Le Conseil constitutionnel valide, sous une réserve, la loi visant à renforcer les conditions d’accès à la nationalité à Mayotte, et précise les exigences découlant du principe d’indivisibilité de la République
Par la décision de ce jour, le Conseil constitutionnel, qui en était saisi par plus de 60 députés et plus de 60 sénateurs, a déclaré la loi visant à renforcer les conditions d’accès à la nationalité à Mayotte conforme à la Constitution, en formulant une réserve d’interprétation.

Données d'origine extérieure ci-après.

Iron uptake and metabolism
1. Ferripyoverdine complex formation  P putida KT2440 specific
   Iron (Fe3+) + Pyoverdine P putida specific ⇌ Ferrypyoverdine P putida KT2440 specific  (extracellular space)
   Genes: spontaneous

Galactose metabolism
1. Galactose-6-phosphate isomerase
   D-Galactose 6-phosphate ⇌ D-Tagatose 6-phosphate  (cytosol)
2. Galactose 1 phosphate uridylyltransferase, EC 2.7.7.10, 2.7.7.64
   Alpha-D-Galactose 1-phosphate + H+ + UTP ⇌ Diphosphate + UDPgalactose  (cytosol)
   Genes: contig00004_120

One carbon pool by folate
1. Glycine cleavage complex, EC 2.1.2.10
   S Aminomethyldihydrolipoylprotein CH6NS2X + 5,6,7,8-Tetrahydrofolate → Dihydrolipolprotein H2S2X + 5,10-Methylenetetrahydrofolate + Ammonium  (cytosol)
   Genes: contig00001_608

Lipid Metabolism
1. Transport by Glut-5 Transporter into Extracellular Space
   D-Glucarate [extracellular space] ⇌ D-Glucarate [cytosol]

Putative Transporters
1. D-glucarate transport via proton symport, reversible
   D-Glucarate [extracellular space] + H+ [extracellular space] → D-Glucarate [cytosol] + H+ [cytosol]
   Genes: contig00003_215

Alternate Carbon and Nitrogen source, Dipeptide Metabolism
1. Hydrolysis of glycylycine for uptake
   Glycylglycine + H2O → 2 Glycine  (cytosol)

Calvin cycle/Pentose phosphate pathway
1. Glyoxalase I; Ni-dependent, EC 4.4.1.5
   (R)-S-Lactoylglutathione ⇌ Reduced glutathione + Methylglyoxal  (cytosol)
   Genes: contig00004_140

Glutathione metabolism
1. Glutathione peroxidase, EC 1.11.1.9
   2 Reduced glutathione + Hydrogen peroxide → Oxidized glutathione + 2 H2O  (extracellular space)
   Genes: contig00001_873
2. 5-Oxoproline amidohydrolase (ATP-hydrolysing) (ir), EC 3.5.2.9
   5-Oxoproline + ATP + 2 H2O → ADP + L-Glutamate + H+ + Phosphate  (cytosol)
   Genes: contig00003_189

Cholesterol metabolism
1. Hydroxymethylglutaryl CoA synthase, EC 2.3.3.10
   Acetoacetyl-CoA + Acetyl-CoA + H2O → CoA + H+ + Hydroxymethylglutaryl CoA  (cytosol)

Terpenoid backbone biosynthesis
1. Hydroxymethylglutaryl-CoA lyase, EC 4.1.3.4
   Hydroxymethylglutaryl CoA → Acetoacetate + Acetyl-CoA  (cytosol)
   Genes: contig00001_1009

Sulfite metabolism
1. 3-Mercaptopyruvate:Cyanide Sulfurtransferase
   Mercaptopyruvate + Sulfite → Pyruvate + Thiosulfate  (cytosol)

ICIT transport
1. Isocitrate transport inout via proton symport
   H+ [extracellular space] + Isocitrate [extracellular space] → H+ [cytosol] + Isocitrate [cytosol]
   Genes: contig00007_5

Fatty acid elongation
1. B-ketoacyl synthetase (palmitate, n-C16:0), EC 2.3.1.41, 2.3.1.85
   Acetyl-CoA + 20 H+ + 7 Malonyl CoA + 14 NADPH → 7 CO2 + 8 CoA + 6 H2O + Hexadecanoate (n-C16:0) + 14 NADP+  (cytosol)
   Genes: (contig00001_1306 and contig00001_1307 and contig00005_121 and contig00005_81) or (contig00001_1306 and contig00001_1307 and contig00002_520 and contig00005_121 and contig00007_110)

Channel-type facilitator
1. Potassium transport out via proton antiport
   H+ [extracellular space] + Potassium [cytosol] → H+ [cytosol] + Potassium [extracellular space]
   Genes: contig00002_101 or contig00002_102 or contig00002_103 or contig00002_104 or contig00002_106 or contig00002_107

Alternate Carbon
1. Manose epimerase
   D-Mannose ⇌ D-Glucose  (cytosol)

Cysteine and methionine metabolism
1. METRR
   L-Methionine ⇌ D-Methionine  (cytosol)

Inositol Metabolism
1. Methylmalonate-semialdehyde dehydrogenase (malonic semialdehyde), EC 1.2.1.18, 1.2.1.27
   CoA + Malonate semialdehyde + NAD+ → Acetyl-CoA + CO2 + NADH  (cytosol)
   Genes: contig00001_1039

Nicotinate and nicotinamide metabolism
1. NAPRTase (rev), EC 2.4.2.11
   H+ + Nicotinate + 5-Phospho-alpha-D-ribose 1-diphosphate ⇌ Nicotinate D-ribonucleotide + Diphosphate  (cytosol)
   Genes: contig00002_116

NO3 transport
1. Nitrate transport, extracellular
   Nitrate [extracellular space] ⇌ Nitrate [cytosol]

Biomass and maintenance functions
1. Nucleoside-triphosphatase (ATP), EC 3.6.1.15, 3.6.1.3, 3.6.1.5, 3.6.1.8, 3.6.3.1, 3.6.3.10, 3.6.3.11, 3.6.3.12, 3.6.3.14, 3.6.3.15, 3.6.3.16, 3.6.3.17, 3.6.3.18, 3.6.3.19, 3.6.3.2, 3.6.3.20, 3.6.3.21, 3.6.3.22, 3.6.3.23, 3.6.3.24, 3.6.3.25, 3.6.3.26, 3.6.3.27, 3.6.3.28, 3.6.3.29, 3.6.3.3, 3.6.3.30, 3.6.3.31, 3.6.3.32, 3.6.3.33, 3.6.3.34, 3.6.3.35, 3.6.3.36, 3.6.3.37, 3.6.3.38, 3.6.3.39, 3.6.3.4, 3.6.3.40, 3.6.3.41, 3.6.3.42, 3.6.3.43, 3.6.3.44, 3.6.3.46, 3.6.3.47, 3.6.3.48, 3.6.3.49, 3.6.3.5, 3.6.3.50, 3.6.3.51, 3.6.3.52, 3.6.3.53, 3.6.3.54, 3.6.3.6, 3.6.3.7, 3.6.3.8, 3.6.3.9, 3.6.4.1, 3.6.4.10, 3.6.4.11, 3.6.4.12, 3.6.4.13, 3.6.4.2, 3.6.4.3, 3.6.4.4, 3.6.4.5, 3.6.4.6, 3.6.4.7, 3.6.4.8, 3.6.4.9
   ATP + H2O → ADP + H+ + Phosphate  (cytosol)
   Genes: contig00001_1318 or contig00001_518
2. ATP maintenance requirement, EC 3.6.1.15, 3.6.1.3, 3.6.1.5
   ATP + H2O → ADP + H+ + Phosphate  (cytosol)

Photorespiration/Glyoxylate Degredation
1. Oxalate decarboxylase, EC 4.1.1.2
   H+ + Oxalate → CO2 + Formate  (cytosol)
   Genes: contig00002_173 or contig00007_103

TCA cycle
1. Pyruvate carboxylase, EC 6.4.1.1
   ATP + Bicarbonate + Pyruvate → ADP + H+ + Oxaloacetate + Phosphate  (cytosol)
   Genes: contig00001_1007 or contig00001_1008 or contig00001_1418

NAD Metabolism
1. Purine nucleoside phosphorylase, EC 2.4.2.1
   Phosphate + N Ribosylnicotinamide ⇌ H+ + Nicotinamide + Alpha-D-Ribose 1-phosphate  (cytosol)
   Genes: contig00001_717 or contig00001_912

Cofactor and Prosthetic Group Metabolism
1. Pyridoxal kinase
   ATP + Pyridoxal → ADP + Pyridoxal 5'-phosphate + H+  (cytosol)
2. Hydrogen peroxide reductase (thioredoxin), EC 1.11.1.15, 1.11.1.16
   Hydrogen peroxide + Reduced thioredoxin → 2 H2O + Oxidized thioredoxin  (cytosol)
   Genes: contig00001_1474 or contig00007_122 or (contig00001_1474 and contig00003_78) or (contig00001_216 and contig00007_122)

Raffinose Metabolism
1. Raffinose hydrolyzing enzyme, EC 3.2.1.26
   H2O + Raffinose → D-Fructose + Melibiose  (cytosol)
   Genes: contig00004_105

Nucleotides
1. Sulfate adenylyltransferase, EC 2.7.7.4
   ATP + H+ + Sulfate → Adenosine 5'-phosphosulfate + Diphosphate  (cytosol)
   Genes: contig00001_1337

Secondary transporters
1. D sorbitol transport in via proton symport
   H+ [extracellular space] + D-Sorbitol [extracellular space] → H+ [cytosol] + D-Sorbitol [cytosol]
   Genes: contig00001_965
2. CAt6
   Calcium [cytosol] + Sodium [extracellular space] ⇌ Calcium [extracellular space] + Sodium [cytosol]

Thiamine metabolism
1. Thiaminase, EC 3.5.99.2
   H2O + Thiamin → 4-Amino-5-hydroxymethyl-2-methylpyrimidine + 4-Methyl-5-(2-hydroxyethyl)-thiazole + H+  (cytosol)
   Genes: contig00005_88

Tryptophan metabolism
1. Tryptophan transaminase, EC 2.6.1.27
   2-Oxoglutarate + L-Tryptophan ⇌ L-Glutamate + Indolepyruvate  (cytosol)
   Genes: contig00003_36 or contig00012_15

Aminosugar metabolism
1. UDP-N-acetyl-D-glucosamine 2-epimerase (Hydrolysis), EC 3.2.1.183, 5.1.3.14, 5.1.3.7
   H2O + UDP-N-acetyl-D-glucosamine ⇌ N-Acetyl-D-mannosamine + H+ + UDP  (cytosol)
   Genes: contig00002_459

Xylan Metabolism
1. Xylanase (endo-acting) (extracellular)
   H2O + Xylan (8 backbone units, 2 glcur side chain) → 2 Xylan (4 backbone units, 1 glcur side chain)  (extracellular space)
   Genes: contig00001_1236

Selon les articles 21-7 et 21-11 du code civil, tout enfant né en France de parents étrangers peut acquérir la nationalité française, soit de plein droit à partir de ses dix-huit ans, soit sur réclamation à partir de treize ou seize ans, à condition d’avoir sa résidence en France et d’y avoir eu sa résidence habituelle pendant une période d’au moins cinq ans depuis, selon le cas, l’âge de huit ou onze ans.

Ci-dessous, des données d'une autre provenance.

model_spneumoniaeR6 (BioSystemsUM/biomeneco): Lysine biosynthesis
Organism: an organism or community that the file does not name
12 reactions and 7 genes.

1. ATP+L-Aspartate=>ADP+4-Phospho-L-aspartate, EC 2.7.2.4
   L-Aspartate + ATP → 4-Phospho-L-aspartate + ADP  (inlasmic)
   Genes: lysC

2. 4-Phospho-L-aspartate+NADPH+H+=>L-Aspartate4-semialdehyde+Orthophosphate+NADP+, EC 1.2.1.11
   H+ + 4-Phospho-L-aspartate + NADPH → NADP+ + L-Aspartate 4-semialdehyde + Orthophosphate  (inlasmic)
   Genes: asd

3. L-Aspartate4-semialdehyde+NADPH+H+=>L-Homoserine+NADP+, EC 1.1.1.3
   H+ + L-Aspartate 4-semialdehyde + NADPH → L-Homoserine + NADP+  (inlasmic)
   Genes: hom

4. L-Aspartate4-semialdehyde+NADH+H+=>L-Homoserine+NAD+, EC 1.1.1.3
   NADH + H+ + L-Aspartate 4-semialdehyde → L-Homoserine + NAD+  (inlasmic)
   Genes: hom

5. L-Aspartate4-semialdehyde+Pyruvate=>(2S,4S)-4-Hydroxy-2,3,4,5-tetrahydrodipicolinate+H2O, EC 4.3.3.7
   Pyruvate + L-Aspartate 4-semialdehyde → H2O + (2S,4S)-4-Hydroxy-2,3,4,5-tetrahydrodipicolinate  (inlasmic)

6. (2S,4S)-4-Hydroxy-2,3,4,5-tetrahydrodipicolinate+NADPH+H+=>2,3,4,5-Tetrahydrodipicolinate+NADP++H2O, EC 1.3.1.26
   (2S,4S)-4-Hydroxy-2,3,4,5-tetrahydrodipicolinate + H+ + NADPH → H2O + 2,3,4,5-Tetrahydrodipicolinate + NADP+  (inlasmic)
   Genes: dapB

7. 2,3,4,5-Tetrahydrodipicolinate+Acetyl-CoA+H2O=>N-Acetyl-L-2-amino-6-oxopimelate+CoA, EC 2.3.1.89
   H2O + 2,3,4,5-Tetrahydrodipicolinate + Acetyl-CoA → CoA + N-Acetyl-L-2-amino-6-oxopimelate  (inlasmic)
   Genes: dapD

8. N-Acetyl-L-2-amino-6-oxopimelate+L-Glutamate=>N6-Acetyl-LL-2,6-diaminoheptanedioate+2-Oxoglutarate
   N-Acetyl-L-2-amino-6-oxopimelate + L-Glutamate → 2-Oxoglutarate + N6-Acetyl-LL-2,6-diaminoheptanedioate  (inlasmic)

9. N6-Acetyl-LL-2,6-diaminoheptanedioate+H2O<=>Acetate+LL-2,6-Diaminoheptanedioate, EC 3.5.1.47
   H2O + N6-Acetyl-LL-2,6-diaminoheptanedioate ⇌ LL-2,6-Diaminoheptanedioate + Acetate  (inlasmic)
   Genes: hipO

10. LL-2,6-Diaminoheptanedioate<=>meso-2,6-Diaminoheptanedioate, EC 5.1.1.7
   LL-2,6-Diaminoheptanedioate ⇌ meso-2,6-Diaminoheptanedioate  (inlasmic)

11. meso-2,6-Diaminoheptanedioate=>L-Lysine+CO2, EC 4.1.1.20
   meso-2,6-Diaminoheptanedioate → L-Lysine + CO2  (inlasmic)
   Genes: lysA

12. (2S,4S)-4-Hydroxy-2,3,4,5-tetrahydrodipicolinate+NADH+H+=>2,3,4,5-Tetrahydrodipicolinate+NAD++H2O, EC 1.3.1.26
   NADH + (2S,4S)-4-Hydroxy-2,3,4,5-tetrahydrodipicolinate + H+ → H2O + 2,3,4,5-Tetrahydrodipicolinate + NAD+  (inlasmic)
   Genes: dapB

Genes: hipO, lysC, dapD, lysA, asd, dapB, hom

Depuis la loi du 10 septembre 2018 pour une immigration maîtrisée, un droit d’asile effectif et une intégration réussie, l’article 2493 du code civil instaure toutefois une condition supplémentaire, spécifique à Mayotte : il conditionne l’acquisition de la nationalité par un enfant né de parents étrangers à la résidence régulière d’un de ses parents en France pendant au moins trois mois à la date de sa naissance.
La loi soumise au Conseil constitutionnel renforce cette condition spécifique à Mayotte : elle exige désormais que, au moment de la naissance, les deux parents de l’enfant résident en France de manière régulière et ininterrompue depuis au moins un an. Elle prévoit néanmoins que l’extension de la condition de résidence aux deux parents ne joue pas lorsque la filiation de l’enfant n’est établie qu’à l’égard d’un seul parent.

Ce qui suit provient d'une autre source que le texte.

MNXR24435_i | trehalose-cis-keto-mono-mycolate + phosphate <=> 6-O-cis-keto-mycolyl-trehalose-6-phosphate + H2O | intracellular | 3.1.3.12 | MetaCyc_GHOM_2426_MONOMER | -
MNXR24432_i | alpha,alpha'-trehalose 6-mycolate + phosphate <=> 6-O-mycolyl-trehalose-6-phosphate + H2O | intracellular | 3.1.3.12 | MetaCyc_GHOM_2426_MONOMER | -
MNXR24436_i | trehalose-trans-keto-mono-mycolate + phosphate <=> 6-O-trans-keto-mycolyl-trehalose-6-phosphate + H2O | intracellular | 3.1.3.12 | MetaCyc_GHOM_2426_MONOMER | -
MNXR24433_i | trehalose-cis-methoxy-mono-mycolate + phosphate <=> 6-O-cis-methoxy-mycolyl-trehalose-6-phosphate + H2O | intracellular | 3.1.3.12 | MetaCyc_GHOM_2426_MONOMER | -
MNXR63918_i | H2O + 3-trans,5-cis-tetradecadienoyl-CoA <=> H(+) + CoA + 3-trans,5-cis-tetradecadienoate | intracellular | 3.1.2.- | - | -
MNXR63919_i | 3-trans,5-cis-tetradecadienoyl-CoA <=> 2-trans,5-cis-tetradecadienoyl-CoA | intracellular | - | - | -
MNXR24269_i | H2O + 2-trans,5-cis-tetradecadienoyl-CoA <=> 3-hydroxy-5-cis-tetradecenoyl-CoA | intracellular | - | MetaCyc_GHOM_215_MONOMER or MetaCyc_GHOM_483_MONOMER or MetaCyc_GHOM_517_MONOMER or MetaCyc_GHOM_820_MONOMER or MetaCyc_GHOM_2290_MONOMER | -
MNXR24434_i | trehalose-trans-methoxy-mono-mycolate + phosphate <=> 6-O-trans-methoxy-mycolyl-trehalose-6-phosphate + H2O | intracellular | 3.1.3.12 | MetaCyc_GHOM_2426_MONOMER | -
MNXR22398_i | 2,3-diketogulonate <=> 2-carboxy-L-xylonolactone | intracellular | - | - | -
MNXR22399_i | H2O + 2-carboxy-L-xylonolactone <=> H(+) + 2-carboxy-L-threo-pentonate | intracellular | - | - | -
MNXR62102_i | ATP + cob(I)yrinate a,c-diamide <=> adenosylcob(III)yrinate a,c-diamide + triphosphate(4-) | intracellular | 2.5.1.17 | MetaCyc_GHOM_3445_MONOMER or MetaCyc_GHOM_1923_MONOMER | -
MNXR22400_i | cyclic- 3,4-O-oxalyl-L-threonate <=> cyclic-2,3-O-oxalyl-L-threonate | intracellular | - | - | -
cyclic bis(3->5')diguanylate 3-guanylylhydrolase | H2O + c-di-GMP(2-) <=> H(+) + pGpG(3-) | intracellular | 3.1.4.52 | MetaCyc_GHOM_1913_MONOMER | -
MNXR9193_i | a tRNA pseudouridine32 <=> a tRNA uridine32 | intracellular | 5.4.99.28 | MetaCyc_GHOM_1905_MONOMER | -
MNXR9197_i | a 23S rRNA pseudouridine2457 <=> a 23S rRNA uridine2457 | intracellular | 5.4.99.20 | MetaCyc_GHOM_1905_MONOMER | -
MNXR9199_i | a pseudouridine2605 in 23S rRNA <=> a 23S rRNA uridine2605 | intracellular | 5.4.99.22 | MetaCyc_GHOM_1905_MONOMER | -
MNXR21745_i | a 23S rRNA pseudouridine955/2504/2580 <=> a 23S rRNA uridine955/2504/2580 | intracellular | 5.4.99.24 | MetaCyc_GHOM_1905_MONOMER | -
MNXR9198_i | a 23S rRNA pseudouridine2604 <=> a uridine2604 in 23S rRNA | intracellular | 5.4.99.21 | MetaCyc_GHOM_1905_MONOMER | -
MNXR21744_i | a 23S rRNA pseudouridine1911/1915/1917 <=> a 23S rRNA uridine1911/1915/1917 | intracellular | 5.4.99.23 | MetaCyc_GHOM_1905_MONOMER | -
RXN-14006 | S-methyl-5-thio-D-ribulose 1-phosphate(2-) <=> 1-methylthio-xylulose 5-phosphate: C6H11O7PS | intracellular | - | - | -
MNXR20312_i | a protein with oxidized disulfide bonds <=> a protein with reduced sulfide groups | intracellular | - | MetaCyc_GHOM_74_MONOMER or MetaCyc_GHOM_731_MONOMER | -
MNXR21669_i | H2O + 5-chloro-4-hydroxy-2-oxopentanoate <=> 5-chloro-5-deoxy-D-ribonate | intracellular | 4.2.1.- | MetaCyc_GHOM_1200_MONOMER | -
MNXR24139_i | an AP(apurinic or apyrimidinic) site created by glycosylic bond cleavage <=> a damaged DNA (purine or pyrimidine) | intracellular | 3.2.2.23 | MetaCyc_GHOM_1847_MONOMER | -
MNXR24206_i | an insertion sequence element IS30 <=> an insertion sequence IS30 with integrated transposon | intracellular | 2.7.7.- | MetaCyc_GHOM_3329_MONOMER or MetaCyc_GHOM_3353_MONOMER or MetaCyc_GHOM_3354_MONOMER or MetaCyc_GHOM_3357_MONOMER or MetaCyc_GHOM_3358_MONOMER or MetaCyc_GHOM_3372_MONOMER or MetaCyc_GHOM_3373_MONOMER or MetaCyc_GHOM_3051_MONOMER or MetaCyc_GHOM_3052_MONOMER or MetaCyc_GHOM_3053_MONOMER or MetaCyc_GHOM_3054_MONOMER or MetaCyc_GHOM_3128_MONOMER or MetaCyc_GHOM_3132_MONOMER or MetaCyc_GHOM_3140_MONOMER or MetaCyc_GHOM_3246_MONOMER or MetaCyc_GHOM_3247_MONOMER or MetaCyc_GHOM_2705_MONOMER or MetaCyc_GHOM_2706_MONOMER or MetaCyc_GHOM_2727_MONOMER or MetaCyc_GHOM_2739_MONOMER or MetaCyc_GHOM_2771_MONOMER or MetaCyc_GHOM_2773_MONOMER or MetaCyc_GHOM_2783_MONOMER or MetaCyc_GHOM_2901_MONOMER or MetaCyc_GHOM_2960_MONOMER or MetaCyc_GHOM_2982_MONOMER or MetaCyc_GHOM_314_MONOMER or MetaCyc_GHOM_315_MONOMER or MetaCyc_GHOM_750_MONOMER or MetaCyc_GHOM_754_MONOMER or MetaCyc_GHOM_1215_MONOMER or MetaCyc_GHOM_1911_MONOMER or MetaCyc_GHOM_1912_MONOMER or MetaCyc_GHOM_2309_MONOMER or MetaCyc_GHOM_2310_MONOMER or MetaCyc_GHOM_2370_MONOMER or MetaCyc_GHOM_2371_MONOMER or MetaCyc_GHOM_2372_MONOMER or MetaCyc_GHOM_2374_MONOMER or MetaCyc_GHOM_2375_MONOMER or MetaCyc_GHOM_2376_MONOMER | -
MNXR22478_i | starch + H2O <=> a large-branched glucan | intracellular | 3.2.1.1 | MetaCyc_GHOM_660_MONOMER | -
MNXR19906_i | cleaved repressor LexA <=> repressor LexA | intracellular | 3.4.21.88 | MetaCyc_GHOM_3265_MONOMER or MetaCyc_GHOM_127_MONOMER | -
ATP:D-hexose 6-phosphotransferase | H(+) + D-hexose 6-phosphate + ADP <=> D-hexose + ATP | intracellular | 2.7.1.1 | MetaCyc_GHOM_111_MONOMER | -
MNXR19655_i | DNA combined with exogenous DNA to form a recombinational junction <=> resolution of recombinational junction formation of two intact strands | intracellular | 3.1.22.4 | MetaCyc_GHOM_482_MONOMER or MetaCyc_GHOM_2347_MONOMER | -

En des termes inédits, le Conseil constitutionnel a commencé par affirmer que le principe d’indivisibilité de la République s’oppose à ce que des dispositions fixant les conditions d’acquisition de la nationalité puissent ne pas être les mêmes sur l’ensemble du territoire, sous la seule réserve des dispositions particulières prévues par la Constitution, notamment celles applicables à certaines collectivités territoriales. Ces dispositions particulières sont en l’occurrence celles de l’article 73 de la Constitution, qui prévoit que dans les départements et les régions d’outre-mer (Guadeloupe, Guyane, Martinique, La Réunion et Mayotte), les lois et les règlements peuvent faire l’objet d’adaptations tenant aux caractéristiques et contraintes particulières de ces collectivités.
Le Conseil a ensuite relevé que la population de Mayotte, collectivité départementale relevant de l’article 73 de la Constitution, se distingue par des flux migratoires très importants, une forte proportion de personnes de nationalité étrangère, dont beaucoup en situation irrégulière, ainsi qu’un nombre élevé d’enfants nés de parents étrangers.
Comme il l’avait fait à propos de la loi du 10 septembre 2018, il a estimé que ces circonstances constituent des « caractéristiques et contraintes particulières » permettant d’adapter dans une certaine mesure les règles régissant l’acquisition de la nationalité française à raison de la naissance et de la résidence en France.
Il a ensuite jugé que le renforcement opéré par la loi, qui porte sur les seules règles d’acquisition de la nationalité française par un enfant né à Mayotte de parents étrangers et sans que l’un d’eux ne soit lui-même né en France, maintient inchangés les critères d’âge et de résidence applicables à l’enfant, et réserve, s’agissant de l’extension aux deux parents de la condition de résidence, le cas des enfants dont la filiation n’est établie qu’à l’égard d’un parent, ne dépasse pas la mesure des adaptations susceptibles d’être justifiées par les caractéristiques et contraintes particulières propres à Mayotte.
La loi modifiait en outre l’article 2495 du code civil qui permet aux parents, par une mention sur l’acte de naissance par l’officier de l’état civil ou en marge de cet acte sur ordre du procureur de la République, de constituer, dès la naissance de l’enfant, une preuve de la régularité et de la durée de leur résidence en France. Elle exigeait que le parent qui forme une telle demande présente un titre de séjour accompagné d’un passeport biométrique.
Le Conseil constitutionnel a formulé sur ce point une réserve d’interprétation selon laquelle l’exigence de passeport biométrique ne saurait, sans méconnaître la Constitution, être appliquée aux ressortissants de pays ne délivrant pas de tels passeports. Dans ce cas, les dispositions de la loi doivent être interprétées comme ne faisant pas obstacle à la production par l’intéressé d’un autre document d’identité.